358. Hydrolysis of Glycylproline
   H2O + L-Prolinylglycine <-> glycine + proline  (cytosol)
   Genes: PEPD
   Evidence: PMID 15552267

359. Hydrolysis of Glycylleucine, EC 3.4.11.2
   H2O + Glycylleucine <-> glycine + leucine  (cytosol)
   Genes: CNDP2
   Evidence: PMID 4074331, 964683

360. Hydrolysis of Prolylglycine, EC 3.4.13.18
   H2O + Glycylproline <-> glycine + proline  (cytosol)
   Genes: PEPD
   Evidence: PMID 14580160, 2317925, 18340504

361. HMR_5087
   proline [cytosol] -> proline [extracellular]
   Genes: SLC7A2 or SLC7A5 or SLC36A1 or SLC7A1 or SLC43A1 or SLC7A7 or SLC43A2
   Evidence: PMID 12930836, 16288981, 911815, 10049700, 10574970, 11389679, 11557028, 11564694, 12824232, 14574404

362. HMR_5322
   Na+ [extracellular] + proline [extracellular] -> Na+ [cytosol] + proline [cytosol]
   Genes: SLC38A1 or SLC38A2 or SLC38A4
   Evidence: PMID 12845534, 10823827, 11452978, 15632147

363. HMR_5506
   proline [cytosol] + serine [extracellular] <-> proline [extracellular] + serine [cytosol]
   Genes: SLC7A5
   Evidence: PMID 14770309, 14770310

364. HMR_5517
   methionine [cytosol] + proline [extracellular] <-> methionine [extracellular] + proline [cytosol]
   Genes: SLC7A5
   Evidence: PMID 14770309, 14770310

365. HMR_5324
   methionine [extracellular] + Na+ [extracellular] -> methionine [cytosol] + Na+ [cytosol]
   Genes: SLC38A1 or SLC38A2 or SLC38A4 or SLC22A5
   Evidence: PMID 12845534

366. HMR_5073
   methionine [cytosol] -> methionine [extracellular]
   Genes: SLC7A2 or SLC7A5 or SLC36A1 or SLC7A1 or SLC43A1 or SLC7A7 or SLC43A2
   Evidence: PMID 12930836, 16288981, 911815, 10049700, 10574970, 11389679, 11557028, 11564694, 12824232, 14574404

367. HMR_5500
   methionine [cytosol] + serine [extracellular] <-> methionine [extracellular] + serine [cytosol]
   Genes: SLC7A5
   Evidence: PMID 14770309, 14770310

368. HMR_5512
   methionine [cytosol] + tryptophan [extracellular] <-> methionine [extracellular] + tryptophan [cytosol]
   Genes: SLC7A5
   Evidence: PMID 14770309, 14770310

369. HMR_5513
   methionine [cytosol] + phenylalanine [extracellular] <-> methionine [extracellular] + phenylalanine [cytosol]
   Genes: SLC7A5
   Evidence: PMID 14770309, 14770310

370. HMR_5514
   methionine [cytosol] + tyrosine [extracellular] <-> methionine [extracellular] + tyrosine [cytosol]
   Genes: SLC7A5
   Evidence: PMID 14770309, 14770310

371. HMR_5516
   leucine [cytosol] + methionine [extracellular] <-> leucine [extracellular] + methionine [cytosol]
   Genes: SLC7A5 and SLC3A2
   Evidence: PMID 14770309, 14770310

372. HMR_5085
   leucine [cytosol] <-> leucine [extracellular]
   Genes: SLC7A2 or SLC7A5 or SLC36A1 or SLC7A1 or SLC43A1 or SLC7A7 or SLC43A2
   Evidence: PMID 12930836, 16288981, 911815, 10049700, 10574970, 11389679, 11557028, 11564694, 12824232, 14574404

373. HMR_5315
   leucine [extracellular] + Na+ [extracellular] -> leucine [cytosol] + Na+ [cytosol]
   Genes: SLC7A2 or SLC38A1 or SLC38A2 or SLC38A4 or SLC7A1 or SLC3A2
   Evidence: PMID 12930836, 17322374

374. HMR_5505
   leucine [cytosol] + serine [extracellular] <-> leucine [extracellular] + serine [cytosol]
   Genes: SLC7A5
   Evidence: PMID 14770309, 14770310

375. HMR_5526
   leucine [cytosol] + tryptophan [extracellular] <-> leucine [extracellular] + tryptophan [cytosol]
   Genes: SLC7A5
   Evidence: PMID 14770309, 14770310

376. HMR_5535
   leucine [cytosol] + phenylalanine [extracellular] <-> leucine [extracellular] + phenylalanine [cytosol]
   Genes: SLC7A5 or ABCA1
   Evidence: PMID 14770309, 14770310

377. HMR_5543
   leucine [cytosol] + tyrosine [extracellular] <-> leucine [extracellular] + tyrosine [cytosol]
   Genes: SLC7A5
   Evidence: PMID 14770309, 14770310

378. HMR_5557
   leucine [cytosol] + proline [extracellular] <-> leucine [extracellular] + proline [cytosol]
   Genes: SLC7A5
   Evidence: PMID 14770309, 14770310

379. HMR_5559
   leucine [cytosol] + valine [extracellular] <-> leucine [extracellular] + valine [cytosol]
   Genes: SLC7A5
   Evidence: PMID 14770309, 14770310

380. HMR_5560
   leucine [cytosol] + threonine [extracellular] <-> leucine [extracellular] + threonine [cytosol]
   Genes: SLC7A5
   Evidence: PMID 14770309, 14770310

381. HMR_5561
   homoserine [cytosol] + leucine [extracellular] <-> homoserine [extracellular] + leucine [cytosol]
   Genes: SLC7A5
   Evidence: PMID 14770309, 14770310

382. HMR_5441
   homoserine [cytosol] <-> homoserine [extracellular]
   Genes: SLC43A1
   Evidence: PMID 12930836, 16288981, 911815, 10049700, 10574970, 11389679, 11557028, 11564694, 12824232, 14574404

383. HMR_5510
   homoserine [cytosol] + serine [extracellular] <-> homoserine [extracellular] + serine [cytosol]
   Genes: SLC7A5
   Evidence: PMID 14770309, 14770310

384. HMR_5521
   homoserine [cytosol] + methionine [extracellular] <-> homoserine [extracellular] + methionine [cytosol]
   Genes: SLC7A5
   Evidence: PMID 14770309, 14770310

385. HMR_5531
   homoserine [cytosol] + tryptophan [extracellular] <-> homoserine [extracellular] + tryptophan [cytosol]
   Genes: SLC7A5 or ABCA1
   Evidence: PMID 14770309, 14770310

386. HMR_5540
   homoserine [cytosol] + phenylalanine [extracellular] <-> homoserine [extracellular] + phenylalanine [cytosol]
   Genes: SLC7A5 or ABCA1
   Evidence: PMID 14770309, 14770310

387. HMR_5548
   homoserine [cytosol] + tyrosine [extracellular] <-> homoserine [extracellular] + tyrosine [cytosol]
   Genes: SLC7A5
   Evidence: PMID 14770309, 14770310

388. HMR_5566
   homoserine [cytosol] + proline [extracellular] <-> homoserine [extracellular] + proline [cytosol]
   Genes: SLC7A5
   Evidence: PMID 14770309, 14770310

389. HMR_5573
   homoserine [cytosol] + valine [extracellular] <-> homoserine [extracellular] + valine [cytosol]
   Genes: SLC7A5
   Evidence: PMID 14770309, 14770310

390. HMR_5575
   homoserine [cytosol] + threonine [extracellular] <-> homoserine [extracellular] + threonine [cytosol]
   Genes: SLC7A5
   Evidence: PMID 14770309, 14770310

391. HMR_5577
   homoserine [cytosol] + isoleucine [extracellular] <-> homoserine [extracellular] + isoleucine [cytosol]
   Genes: SLC7A5
   Evidence: PMID 14770309, 14770310

392. HMR_5799
   glutamine [cytosol] + homoserine [extracellular] + Na+ [extracellular] -> glutamine [extracellular] + homoserine [cytosol] + Na+ [cytosol]
   Genes: SLC7A6
   Evidence: PMID 14770309, 14770310

393. HMR_5625
   glutamine [extracellular] + leucine [cytosol] + Na+ [extracellular] -> glutamine [cytosol] + leucine [extracellular] + Na+ [cytosol]
   Genes: SLC7A6 or SLC7A5
   Evidence: PMID 14770309, 14770310

394. HMR_5724
   glutamine [cytosol] + leucine [extracellular] + Na+ [extracellular] -> glutamine [extracellular] + leucine [cytosol] + Na+ [cytosol]
   Genes: SLC7A6
   Evidence: PMID 14770309, 14770310

395. HMR_5626
   glutamine [extracellular] + Na+ [extracellular] + proline [cytosol] -> glutamine [cytosol] + Na+ [cytosol] + proline [extracellular]
   Genes: SLC7A6 or SLC7A5
   Evidence: PMID 14770309, 14770310

396. HMR_5739
   glutamine [cytosol] + Na+ [extracellular] + proline [extracellular] -> glutamine [extracellular] + Na+ [cytosol] + proline [cytosol]
   Genes: SLC7A6
   Evidence: PMID 14770309, 14770310

397. HMR_5628
   glutamine [extracellular] + Na+ [extracellular] + valine [cytosol] -> glutamine [cytosol] + Na+ [cytosol] + valine [extracellular]
   Genes: SLC7A6 or SLC7A5
   Evidence: PMID 14770309, 14770310

398. HMR_5769
   glutamine [cytosol] + Na+ [extracellular] + valine [extracellular] -> glutamine [extracellular] + Na+ [cytosol] + valine [cytosol]
   Genes: SLC7A6
   Evidence: PMID 14770309, 14770310

399. HMR_5629
   glutamine [extracellular] + Na+ [extracellular] + threonine [cytosol] -> glutamine [cytosol] + Na+ [cytosol] + threonine [extracellular]
   Genes: SLC7A6 or SLC1A5
   Evidence: PMID 14770309, 14770310

400. HMR_5784
   glutamine [cytosol] + Na+ [extracellular] + threonine [extracellular] -> glutamine [extracellular] + Na+ [cytosol] + threonine [cytosol]
   Genes: SLC7A6 or SLC1A5
   Evidence: PMID 14770309, 14770310

401. HMR_5630
   glutamine [extracellular] + homoserine [cytosol] + Na+ [extracellular] -> glutamine [cytosol] + homoserine [extracellular] + Na+ [cytosol]
   Genes: SLC7A6 or SLC7A5
   Evidence: PMID 14770309, 14770310

402. HMR_5814
   glutamine [cytosol] + isoleucine [extracellular] + Na+ [extracellular] -> glutamine [extracellular] + isoleucine [cytosol] + Na+ [cytosol]
   Genes: SLC7A6
   Evidence: PMID 14770309, 14770310

403. HMR_5631
   glutamine [extracellular] + isoleucine [cytosol] + Na+ [extracellular] -> glutamine [cytosol] + isoleucine [extracellular] + Na+ [cytosol]
   Genes: SLC7A6 or SLC7A5
   Evidence: PMID 14770309, 14770310

404. HMR_5092
   isoleucine [cytosol] <-> isoleucine [extracellular]
   Genes: SLC7A2 or SLC7A5 or SLC36A1 or SLC7A1 or SLC43A1 or SLC7A7 or SLC43A2
   Evidence: PMID 12930836, 16288981, 911815, 10049700, 10574970, 11389679, 11557028, 11564694, 12824232, 14574404

405. HMR_5511
   isoleucine [cytosol] + serine [extracellular] <-> isoleucine [extracellular] + serine [cytosol]
   Genes: SLC7A5
   Evidence: PMID 14770309, 14770310

406. HMR_5522
   isoleucine [cytosol] + methionine [extracellular] <-> isoleucine [extracellular] + methionine [cytosol]
   Genes: SLC7A5
   Evidence: PMID 14770309, 14770310

407. HMR_5532
   isoleucine [cytosol] + tryptophan [extracellular] <-> isoleucine [extracellular] + tryptophan [cytosol]
   Genes: SLC7A5 or ABCA1
   Evidence: PMID 14770309, 14770310

408. HMR_5541
   isoleucine [cytosol] + phenylalanine [extracellular] <-> isoleucine [extracellular] + phenylalanine [cytosol]
   Genes: SLC7A5 or ABCA1
   Evidence: PMID 14770309, 14770310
☆ ☆ ☆ ☆
> **WHAT YOU HAVE TO DO**:
"Glycylleucine" is the word to look for; copy every line of the data that has it.

> **OUTPUT OF THE EXERCISE**:
359. Hydrolysis of Glycylleucine, EC 3.4.11.2
   H2O + Glycylleucine <-> glycine + leucine  (cytosol)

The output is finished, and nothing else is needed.